In recent years, researchers have begun noticing an odd trend in California migration patterns: The populations of inland counties are growing faster than that of urban coastal counties.

Phuong Nguyen, a research specialist at the California Department of Finance, began noticing the influx of Californians to inland regions, like San Joaquin and Sacramento, around 2014.

"We were surprised at that," Nguyen said. California's coastal regions have historically drawn in-state migrants who leave their provincial hometowns in search of employment opportunity and urban environments.

The Department of Finance continued tracking the data into 2016 and 2017 and discovered the growth of California regions located further from the Pacific Ocean persisted. Nguyen expects the trend to continue in coming years.

It's a development that runs counter to the long-held narrative of small-town folks picking up and moving to their state's hubs of culture and commerce. Californians are still doing that – San Francisco's population grew just under a percentage point in 2017, per new Department of Finance data – but they may not like what they're finding.

Long commutes create problems for everyone – even those who live reasonably close to their offices. The San Francisco-Bay Area has one of the nastiest commutes in the country, according to a 2017 study by INRIX.

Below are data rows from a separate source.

Set: diffuse large B-cell lymphoma DOID-0050745 mouse GSE6136 sample 687
Species: Mus musculus
Database: Enrichr library Disease Perturbations from GEO
Study: GSE6136
Set type: genes differentially expressed in disease samples or models against controls
Resource: http://www.ncbi.nlm.nih.gov/geo/

Up-regulated or higher (234):
Gstm5, Hp, Itm2b, Ltf, Xpo7, Rgs1, Clec2d, Elane, Cd2, Crip1, Isca1, Tmsb10, Rplp1, Hbb-b1, Tmcc2, Gpx4, Shisa5, Gdpd3, Bpgm, Ermap, Alas2, Sla, Blvrb, Aldh1a1, Ero1a,
LOC100041885, Ltb, B2m, E430024C06RIK, Atp5mj, Tab2, Iglv1, Gypa, Cd24a, Ubb-ps, Ccl5, Klf1, Ptpn18, Hspa1b, Gm5805, Kel, Nkg7, St3gal6, Ctsd, Cst3, 3930401B19Rik, S100a4, Rps15, Tent5c, H3f5,
Serinc3, Ctsb, Atp5if1, Ighg2b, Eef1a1, Sell, Slc25a37, Prdx2, Cdkn2d, Gmfg, Rsad2, S100a10, Fos, H2-Eb1, Cxcl9, Rhd, Igkj1, Rps29, Ubac1, Ca2, Hspa1a, Rpl8, Gm10221, Mpo, Hmbs,
Dusp1, Rps16-ps2, Anxa1, Tfrc, Ctsw, Inhca, GM6453, Ahsp, Tspo, Rpl34, Srgn, H2-Oa, 1200015M12Rik, LOC100048552, Picalm, Rps7, Rpl12, Rpl35a, Rps5, Rps28, Spta1, Jun, Gm4076, Ctla2a, Gm5526,
Rpl37rt, Rps6-ps4, Klf2, Trav9d-3, Igkv12-46, Mbnl1, Rps25, Fam117a, Selenof, Cd3d, Chac2, Ndufa6, Adgre5, Gzmm, Plbd1, Tmem14c, Smpdl3a, S100a8, Jchain, Rac2, S100a11, Myl6, Tmsb4x, Saraf, Mki67,
Rpl21, Rps14, C1qa, Igkv4-72, Ctsg, Clk1, Igh-VJ558, Rps3a1, Igkv8-30, Rhag, Rpl38, Stk17b, S100a6, Trim10, Creg1, LOC665506, Tyrobp, Tcra, LOC381765, Hebp1, Alad, S100a9, Kcnn4, Igtp, Lgals3,
AW112010, Rplp0, Abcg2, Mkrn1, Rps15a, Alox5ap, Ctse, Laptm4a, Nt5c3, Pfdn5, Tal1, Rpl39, Ca1, H2-Aa, Igkv4-55, Ighm, H2-Ab1, Taldo1, H2-K1, Eif4a2, Rabac1, Rhob, Plac8, Ly6a, Vamp8,
Scand1, Rnaset2a, Cldn13, Malat1, Ppp1r15a, Chil3, Psap, BC094435, Rpl13, Ighg1, Psenen, Ncoa4-ps, H3f3a, Ighg, Oaz1-ps, Ifitm3, Ly6d, Igkv15-103, Rpl36a, Ifitm6, Ngp, Hbb-b2, Acp5, Ly6c1, C3,
Snca, Txnip, Isg20, Prtn3, Rpl17-ps9, Slc4a1, Camp, Hemgn, Apoe, Cd8b1, Serpina3g, Lgals1, Cox6c, Hba-a2, Slpi, Igkv6-25, Bsg, Cd3g, Cyba, Clu, Gpx1, Lyz1, Dnajb1, Aqp1, Cox6b2,
Lck, LOC664787, Lyz2, Itgb2, H2-T23, Fech, Mgst3, Selenop, Urod

Down-regulated or lower (366):
Actg1, Adh5, Ahcy, Aicda, Akr1a1, Akr1b1, Aldh9a1, Aldoa, Alyref, Anp32b, Anp32e, Apex1, Aprt, Arpc2, Arpc5, Arpc5l, Atp5f1a, Atp5f1b, Atp5f1d, Atp5mc3, Atp5pb, Atp5pf, Batf, Bcar3, Bcl2a1a,
Bid, Blnk, Bnip3, Bzw1, C1qbp, Calm1, Calr, Capza1, Cbfb, Ccl22, Ccl3, Ccnd2, Ccr6, Cct2, Cct3, Cct5, Cct6a, Cct7, Cd52, Cd53, Cd72, Cd83, Cdk2ap1, Cdv3, Cfl1,
Chchd2, Ciao2a, Cks1b, Cks2, Clic1, Clns1a, Clta, Cox5a, Cox6a1, Cse1l, Csnk2b, Cyc1, Cyrib, Dbi, Ddx1, Ddx39a, Ddx3x, Dennd11, Dhx15, Dnajc9, Dynll1, Eef1g, Eef2, Egr2, Eif1,
Eif2s3x, Eif3c, Eif3g, Eif3i, Eif4a1, Eif4a3, Eif4g2, Eif4h, Eif5a, Eif6, Emg1, Eno1b, Eprs1, Erdr1x, Erh, Ewsr1, Ezh2, Fam162a, Fbl, Fcer2a, Fcgr2b, Fdps, Fen1, Fh1, Fkbp1a,
Fkbp3, Gapdh, Gdi2, Cycs, Gm10709, Gm11847, Gm12508, Gm13430, Gm16374, GM19420, GM19558, GM20253, Gm2223, Gm2710, Gm3150, GM3601, Gm5643, Gm6788, Gm8225, Gm9790, Gng10, Gnl3, Gpi1, H2ac23, Hax1,
Hells, Hint1, Hmgb1, Hmgb2, Hmgcs1, Hmgn1, Hmgn2-ps1, Hmgn3, Hnrnpa2b1, Hnrnpa3, Hnrnpab, Hnrnpc, Hnrnpd, Hnrnpf, Hnrnpk, Hnrnpu, Hprt1, Hsp90aa1, Hsp90ab1, Hspa4, Hspa5, Hspd1, Hspe1, Idi1, Ifi27l2a,
Ifi30, Il4i1b, Impdh2, Irag2, Irf8, Isyna1, Kpna2, Kpnb1, Ldha, LOC100045866, LOC100503055, LOC100504949, Lpxn, Ly86, Lyar, Macroh2a1, Mad2l1, Manf, Mcm4, Mcm5, Mcm6, Mcm7, Mcts1, Mdh2, Mef2c,
Micos10, Mif, Morf4l1, Morf4l1-ps1, Morf4l2, Mrfap1, Mrpl12, Mrpl30, Mrpl45, Ms4a4c, Msmo1, Mybbp1a, Nap1l1, Ndufa12, Ndufb5, Ndufb6, Ndufb8, Nfkb1, Nfkbia, Nhp2, Nme2, Nono, Nop10, Nop56, Nop58,
Npm1, Nsun2, Nucleolin, Nudc, Nudt21, Nutf2, Oat, Pa2g4, Pabpn1, Paics, Pbdc1, Pcbp1, Pclaf, Pcna, Pdap1, Pdcd5, Pdia3, Pebp1, Pfn1, Pgam1, Pgk1, Phb2, Phgdh, Pim2, Pkm,
Pno1, Polr2b, Polr2l, Pomp, Pou2af1, Ppa1, Ppia, Ppp1cc, Ppp2r1a, Prdx1, Prelid1, Prkar1a, Prkcb, Prmt1, Psat1, Psma3, Psma4, Psma5, Psma6, Psmb4, Psmb6, Psmb7, Psmc2, Psmc3, Psmc4,
Psmc5, Psmd14, Psmd6, Psmd8, Psme2, Ptges3, Ptma, Qdpr, Rab5if, Rad23b, Ran, Ranbp1, Rbbp4, Rbbp7, Rbm17, Rbmxl1, Rilpl2, Rnps1, Rpa1, Rpl10, Rpl11, Rpl14, Rpl14-ps1, Rpl22, Rpl27,
Rpl28, Rpl36, Rps11, Rps13, Rps2, Rps27l, Rps8, Rrm2, Rrs1, Rtraf, Rwdd1, Samsn1, Scd1, Scd2, Selenoh, Selenow, Serbp1, Serp1, Set, Sfxn1, Sh3bgrl3, Slbp, Slc25a3, Slc25a4, Slc25a5,
Slfn2, Snrpd2, Snrpe, Snrpg, Snu13, Snx17, Snx2, Snx5, Acat2, Sqle, Srm, Srp14, Srsf1, Srsf2, Srsf6, Srsf9, Ssr3, Ssrp1, Stard7, Stmn1, Sumo1, Sumo2, Swap70, Swi5, Syngr2,
Taf9-ps, Tcp1, Tfdp1, Timcc, Timm23, Tipin, Tkt, Tma7, Tmem243, Tnfrsf13b, Tnfrsf13c, Tomm5, Tomm6, Top2a, Topbp1, Tpi1, Tpm4, Tra2b, Trim28, Trim30a, Tuba1b, Tubb5, Txn1, U2af1, Ube2e1,
Uhrf1, Uqcrb, Uqcrc2, Usp1, Utp3, Utp4, Vcp, Vdac1, Vdac2, Xist, Ybx1, Ybx3, Ywhab, Ywhae, Zc3h15, Zfp36l1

The study estimated that idling in traffic cost individual drivers $2,250 and San Francisco $10.6 billion in 2017. (INRIX found these figure by calculating the direct and indirect costs from the traffic jams: "Direct costs relate to the value of fuel and time wasted, and indirect costs refer to freight and business fees from company vehicles idling in traffic, which are passed on to households through higher prices.")

Fed up with the startling condition of Bay Area roads, some people are deciding to leave the region altogether. A 2017 poll by the Bay Area Council found 40 percent of current Bay Area residents are considering leaving in the next few years, with the region's housing woes, cost of living and traffic cited as the predominant factors inciting residents' discontent.